Task statement:
Copy out the records that appear below, exactly as each one reads.

Excerpted records:

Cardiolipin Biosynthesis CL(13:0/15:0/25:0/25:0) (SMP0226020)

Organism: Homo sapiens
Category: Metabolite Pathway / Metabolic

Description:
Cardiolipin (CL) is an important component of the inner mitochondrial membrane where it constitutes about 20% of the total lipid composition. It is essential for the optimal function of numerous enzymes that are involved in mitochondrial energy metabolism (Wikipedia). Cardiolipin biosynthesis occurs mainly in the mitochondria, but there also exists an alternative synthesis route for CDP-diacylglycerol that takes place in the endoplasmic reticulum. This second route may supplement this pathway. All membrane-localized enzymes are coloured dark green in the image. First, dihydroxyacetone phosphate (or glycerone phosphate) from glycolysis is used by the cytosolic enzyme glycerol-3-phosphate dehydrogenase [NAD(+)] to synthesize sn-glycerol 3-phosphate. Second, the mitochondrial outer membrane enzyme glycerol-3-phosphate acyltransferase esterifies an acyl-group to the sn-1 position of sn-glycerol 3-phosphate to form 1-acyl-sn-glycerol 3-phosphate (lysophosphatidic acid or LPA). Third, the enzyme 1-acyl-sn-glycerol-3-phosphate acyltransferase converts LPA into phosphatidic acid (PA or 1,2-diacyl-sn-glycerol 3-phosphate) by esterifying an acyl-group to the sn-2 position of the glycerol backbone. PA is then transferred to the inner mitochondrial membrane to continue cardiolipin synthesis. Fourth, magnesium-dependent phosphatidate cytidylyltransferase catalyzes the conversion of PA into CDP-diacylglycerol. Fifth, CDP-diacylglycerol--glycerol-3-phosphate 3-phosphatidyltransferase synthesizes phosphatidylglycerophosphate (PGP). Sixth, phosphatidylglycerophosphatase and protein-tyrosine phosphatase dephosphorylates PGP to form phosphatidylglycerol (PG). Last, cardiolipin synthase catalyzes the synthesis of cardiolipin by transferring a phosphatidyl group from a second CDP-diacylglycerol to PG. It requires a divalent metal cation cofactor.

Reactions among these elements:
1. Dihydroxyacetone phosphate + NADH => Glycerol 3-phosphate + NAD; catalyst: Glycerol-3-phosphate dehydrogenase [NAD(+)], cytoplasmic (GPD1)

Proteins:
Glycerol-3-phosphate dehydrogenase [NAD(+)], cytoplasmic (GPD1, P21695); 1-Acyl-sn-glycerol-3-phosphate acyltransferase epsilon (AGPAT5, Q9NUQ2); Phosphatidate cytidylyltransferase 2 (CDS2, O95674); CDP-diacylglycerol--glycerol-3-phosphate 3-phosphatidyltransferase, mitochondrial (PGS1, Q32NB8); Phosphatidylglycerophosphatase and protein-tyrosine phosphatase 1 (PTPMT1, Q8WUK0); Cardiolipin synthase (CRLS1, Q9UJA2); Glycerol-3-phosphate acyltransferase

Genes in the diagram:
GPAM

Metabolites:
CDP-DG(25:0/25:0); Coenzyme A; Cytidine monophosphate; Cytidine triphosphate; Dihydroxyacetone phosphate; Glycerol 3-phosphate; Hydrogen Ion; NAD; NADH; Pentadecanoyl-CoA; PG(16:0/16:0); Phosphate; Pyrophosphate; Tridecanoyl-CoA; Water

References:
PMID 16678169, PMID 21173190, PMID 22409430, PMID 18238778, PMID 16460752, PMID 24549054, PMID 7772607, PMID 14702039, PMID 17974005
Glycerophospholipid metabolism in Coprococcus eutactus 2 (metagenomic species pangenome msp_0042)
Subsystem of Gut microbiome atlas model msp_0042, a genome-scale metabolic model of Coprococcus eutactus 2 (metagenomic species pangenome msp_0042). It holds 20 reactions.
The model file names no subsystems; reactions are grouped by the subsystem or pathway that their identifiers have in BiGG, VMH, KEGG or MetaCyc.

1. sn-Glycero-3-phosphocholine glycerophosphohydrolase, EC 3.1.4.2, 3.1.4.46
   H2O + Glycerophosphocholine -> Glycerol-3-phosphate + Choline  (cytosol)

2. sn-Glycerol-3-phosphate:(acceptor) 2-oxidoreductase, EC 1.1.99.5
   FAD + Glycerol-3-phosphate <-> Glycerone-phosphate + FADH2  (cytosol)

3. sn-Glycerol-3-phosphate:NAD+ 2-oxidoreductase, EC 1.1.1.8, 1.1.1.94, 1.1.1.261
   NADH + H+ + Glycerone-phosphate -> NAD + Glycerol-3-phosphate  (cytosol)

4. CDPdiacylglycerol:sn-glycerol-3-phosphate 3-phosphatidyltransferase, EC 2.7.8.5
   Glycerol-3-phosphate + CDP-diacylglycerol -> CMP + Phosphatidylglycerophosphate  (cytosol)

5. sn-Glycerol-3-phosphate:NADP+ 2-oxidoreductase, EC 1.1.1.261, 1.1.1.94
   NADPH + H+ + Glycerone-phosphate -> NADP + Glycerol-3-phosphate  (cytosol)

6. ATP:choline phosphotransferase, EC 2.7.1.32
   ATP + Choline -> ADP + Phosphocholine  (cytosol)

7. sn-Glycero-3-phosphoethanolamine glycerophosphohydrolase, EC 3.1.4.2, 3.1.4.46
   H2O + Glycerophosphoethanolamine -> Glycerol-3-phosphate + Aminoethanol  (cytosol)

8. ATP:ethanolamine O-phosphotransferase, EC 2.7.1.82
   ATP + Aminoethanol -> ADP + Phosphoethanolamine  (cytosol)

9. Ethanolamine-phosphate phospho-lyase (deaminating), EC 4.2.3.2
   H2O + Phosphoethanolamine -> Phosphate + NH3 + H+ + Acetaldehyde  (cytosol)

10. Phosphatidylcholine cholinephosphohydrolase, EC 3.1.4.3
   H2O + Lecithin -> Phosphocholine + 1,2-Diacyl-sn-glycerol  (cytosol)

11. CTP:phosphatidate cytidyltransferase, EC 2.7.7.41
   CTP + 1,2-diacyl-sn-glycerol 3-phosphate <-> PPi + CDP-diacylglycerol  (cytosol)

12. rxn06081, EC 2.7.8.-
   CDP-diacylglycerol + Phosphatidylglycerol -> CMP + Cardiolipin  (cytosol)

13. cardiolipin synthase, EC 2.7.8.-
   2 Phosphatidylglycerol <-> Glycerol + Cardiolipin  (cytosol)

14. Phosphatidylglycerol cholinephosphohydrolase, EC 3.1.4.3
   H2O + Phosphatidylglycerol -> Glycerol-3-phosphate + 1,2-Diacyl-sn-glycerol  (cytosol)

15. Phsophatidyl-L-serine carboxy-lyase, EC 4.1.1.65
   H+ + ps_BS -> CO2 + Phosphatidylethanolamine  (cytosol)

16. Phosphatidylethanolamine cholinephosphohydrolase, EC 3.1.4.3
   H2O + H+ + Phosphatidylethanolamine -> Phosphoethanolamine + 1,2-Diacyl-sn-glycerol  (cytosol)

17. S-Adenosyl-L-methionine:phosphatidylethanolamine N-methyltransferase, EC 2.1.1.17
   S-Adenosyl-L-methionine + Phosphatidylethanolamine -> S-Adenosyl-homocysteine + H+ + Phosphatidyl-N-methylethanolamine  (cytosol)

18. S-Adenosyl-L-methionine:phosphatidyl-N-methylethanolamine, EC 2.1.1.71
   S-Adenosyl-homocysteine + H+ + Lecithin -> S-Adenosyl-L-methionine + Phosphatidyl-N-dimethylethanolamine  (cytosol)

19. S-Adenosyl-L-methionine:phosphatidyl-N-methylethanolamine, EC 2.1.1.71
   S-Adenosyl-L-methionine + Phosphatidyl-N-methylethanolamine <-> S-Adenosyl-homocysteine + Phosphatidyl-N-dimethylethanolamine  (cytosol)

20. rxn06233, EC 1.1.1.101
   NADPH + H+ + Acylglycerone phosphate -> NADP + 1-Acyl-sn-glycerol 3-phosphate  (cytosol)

Solution:
Cardiolipin Biosynthesis CL(13:0/15:0/25:0/25:0) (SMP0226020)

Organism: Homo sapiens
Category: Metabolite Pathway / Metabolic

Description:
Cardiolipin (CL) is an important component of the inner mitochondrial membrane where it constitutes about 20% of the total lipid composition. It is essential for the optimal function of numerous enzymes that are involved in mitochondrial energy metabolism (Wikipedia). Cardiolipin biosynthesis occurs mainly in the mitochondria, but there also exists an alternative synthesis route for CDP-diacylglycerol that takes place in the endoplasmic reticulum. This second route may supplement this pathway. All membrane-localized enzymes are coloured dark green in the image. First, dihydroxyacetone phosphate (or glycerone phosphate) from glycolysis is used by the cytosolic enzyme glycerol-3-phosphate dehydrogenase [NAD(+)] to synthesize sn-glycerol 3-phosphate. Second, the mitochondrial outer membrane enzyme glycerol-3-phosphate acyltransferase esterifies an acyl-group to the sn-1 position of sn-glycerol 3-phosphate to form 1-acyl-sn-glycerol 3-phosphate (lysophosphatidic acid or LPA). Third, the enzyme 1-acyl-sn-glycerol-3-phosphate acyltransferase converts LPA into phosphatidic acid (PA or 1,2-diacyl-sn-glycerol 3-phosphate) by esterifying an acyl-group to the sn-2 position of the glycerol backbone. PA is then transferred to the inner mitochondrial membrane to continue cardiolipin synthesis. Fourth, magnesium-dependent phosphatidate cytidylyltransferase catalyzes the conversion of PA into CDP-diacylglycerol. Fifth, CDP-diacylglycerol--glycerol-3-phosphate 3-phosphatidyltransferase synthesizes phosphatidylglycerophosphate (PGP). Sixth, phosphatidylglycerophosphatase and protein-tyrosine phosphatase dephosphorylates PGP to form phosphatidylglycerol (PG). Last, cardiolipin synthase catalyzes the synthesis of cardiolipin by transferring a phosphatidyl group from a second CDP-diacylglycerol to PG. It requires a divalent metal cation cofactor.

Reactions among these elements:
1. Dihydroxyacetone phosphate + NADH => Glycerol 3-phosphate + NAD; catalyst: Glycerol-3-phosphate dehydrogenase [NAD(+)], cytoplasmic (GPD1)

Proteins:
Glycerol-3-phosphate dehydrogenase [NAD(+)], cytoplasmic (GPD1, P21695); 1-Acyl-sn-glycerol-3-phosphate acyltransferase epsilon (AGPAT5, Q9NUQ2); Phosphatidate cytidylyltransferase 2 (CDS2, O95674); CDP-diacylglycerol--glycerol-3-phosphate 3-phosphatidyltransferase, mitochondrial (PGS1, Q32NB8); Phosphatidylglycerophosphatase and protein-tyrosine phosphatase 1 (PTPMT1, Q8WUK0); Cardiolipin synthase (CRLS1, Q9UJA2); Glycerol-3-phosphate acyltransferase

Genes in the diagram:
GPAM

Metabolites:
CDP-DG(25:0/25:0); Coenzyme A; Cytidine monophosphate; Cytidine triphosphate; Dihydroxyacetone phosphate; Glycerol 3-phosphate; Hydrogen Ion; NAD; NADH; Pentadecanoyl-CoA; PG(16:0/16:0); Phosphate; Pyrophosphate; Tridecanoyl-CoA; Water

References:
PMID 16678169, PMID 21173190, PMID 22409430, PMID 18238778, PMID 16460752, PMID 24549054, PMID 7772607, PMID 14702039, PMID 17974005
Glycerophospholipid metabolism in Coprococcus eutactus 2 (metagenomic species pangenome msp_0042)
Subsystem of Gut microbiome atlas model msp_0042, a genome-scale metabolic model of Coprococcus eutactus 2 (metagenomic species pangenome msp_0042). It holds 20 reactions.
The model file names no subsystems; reactions are grouped by the subsystem or pathway that their identifiers have in BiGG, VMH, KEGG or MetaCyc.

1. sn-Glycero-3-phosphocholine glycerophosphohydrolase, EC 3.1.4.2, 3.1.4.46
   H2O + Glycerophosphocholine -> Glycerol-3-phosphate + Choline  (cytosol)

2. sn-Glycerol-3-phosphate:(acceptor) 2-oxidoreductase, EC 1.1.99.5
   FAD + Glycerol-3-phosphate <-> Glycerone-phosphate + FADH2  (cytosol)

3. sn-Glycerol-3-phosphate:NAD+ 2-oxidoreductase, EC 1.1.1.8, 1.1.1.94, 1.1.1.261
   NADH + H+ + Glycerone-phosphate -> NAD + Glycerol-3-phosphate  (cytosol)

4. CDPdiacylglycerol:sn-glycerol-3-phosphate 3-phosphatidyltransferase, EC 2.7.8.5
   Glycerol-3-phosphate + CDP-diacylglycerol -> CMP + Phosphatidylglycerophosphate  (cytosol)

5. sn-Glycerol-3-phosphate:NADP+ 2-oxidoreductase, EC 1.1.1.261, 1.1.1.94
   NADPH + H+ + Glycerone-phosphate -> NADP + Glycerol-3-phosphate  (cytosol)

6. ATP:choline phosphotransferase, EC 2.7.1.32
   ATP + Choline -> ADP + Phosphocholine  (cytosol)

7. sn-Glycero-3-phosphoethanolamine glycerophosphohydrolase, EC 3.1.4.2, 3.1.4.46
   H2O + Glycerophosphoethanolamine -> Glycerol-3-phosphate + Aminoethanol  (cytosol)

8. ATP:ethanolamine O-phosphotransferase, EC 2.7.1.82
   ATP + Aminoethanol -> ADP + Phosphoethanolamine  (cytosol)

9. Ethanolamine-phosphate phospho-lyase (deaminating), EC 4.2.3.2
   H2O + Phosphoethanolamine -> Phosphate + NH3 + H+ + Acetaldehyde  (cytosol)

10. Phosphatidylcholine cholinephosphohydrolase, EC 3.1.4.3
   H2O + Lecithin -> Phosphocholine + 1,2-Diacyl-sn-glycerol  (cytosol)

11. CTP:phosphatidate cytidyltransferase, EC 2.7.7.41
   CTP + 1,2-diacyl-sn-glycerol 3-phosphate <-> PPi + CDP-diacylglycerol  (cytosol)

12. rxn06081, EC 2.7.8.-
   CDP-diacylglycerol + Phosphatidylglycerol -> CMP + Cardiolipin  (cytosol)

13. cardiolipin synthase, EC 2.7.8.-
   2 Phosphatidylglycerol <-> Glycerol + Cardiolipin  (cytosol)

14. Phosphatidylglycerol cholinephosphohydrolase, EC 3.1.4.3
   H2O + Phosphatidylglycerol -> Glycerol-3-phosphate + 1,2-Diacyl-sn-glycerol  (cytosol)

15. Phsophatidyl-L-serine carboxy-lyase, EC 4.1.1.65
   H+ + ps_BS -> CO2 + Phosphatidylethanolamine  (cytosol)

16. Phosphatidylethanolamine cholinephosphohydrolase, EC 3.1.4.3
   H2O + H+ + Phosphatidylethanolamine -> Phosphoethanolamine + 1,2-Diacyl-sn-glycerol  (cytosol)

17. S-Adenosyl-L-methionine:phosphatidylethanolamine N-methyltransferase, EC 2.1.1.17
   S-Adenosyl-L-methionine + Phosphatidylethanolamine -> S-Adenosyl-homocysteine + H+ + Phosphatidyl-N-methylethanolamine  (cytosol)

18. S-Adenosyl-L-methionine:phosphatidyl-N-methylethanolamine, EC 2.1.1.71
   S-Adenosyl-homocysteine + H+ + Lecithin -> S-Adenosyl-L-methionine + Phosphatidyl-N-dimethylethanolamine  (cytosol)

19. S-Adenosyl-L-methionine:phosphatidyl-N-methylethanolamine, EC 2.1.1.71
   S-Adenosyl-L-methionine + Phosphatidyl-N-methylethanolamine <-> S-Adenosyl-homocysteine + Phosphatidyl-N-dimethylethanolamine  (cytosol)

20. rxn06233, EC 1.1.1.101
   NADPH + H+ + Acylglycerone phosphate -> NADP + 1-Acyl-sn-glycerol 3-phosphate  (cytosol)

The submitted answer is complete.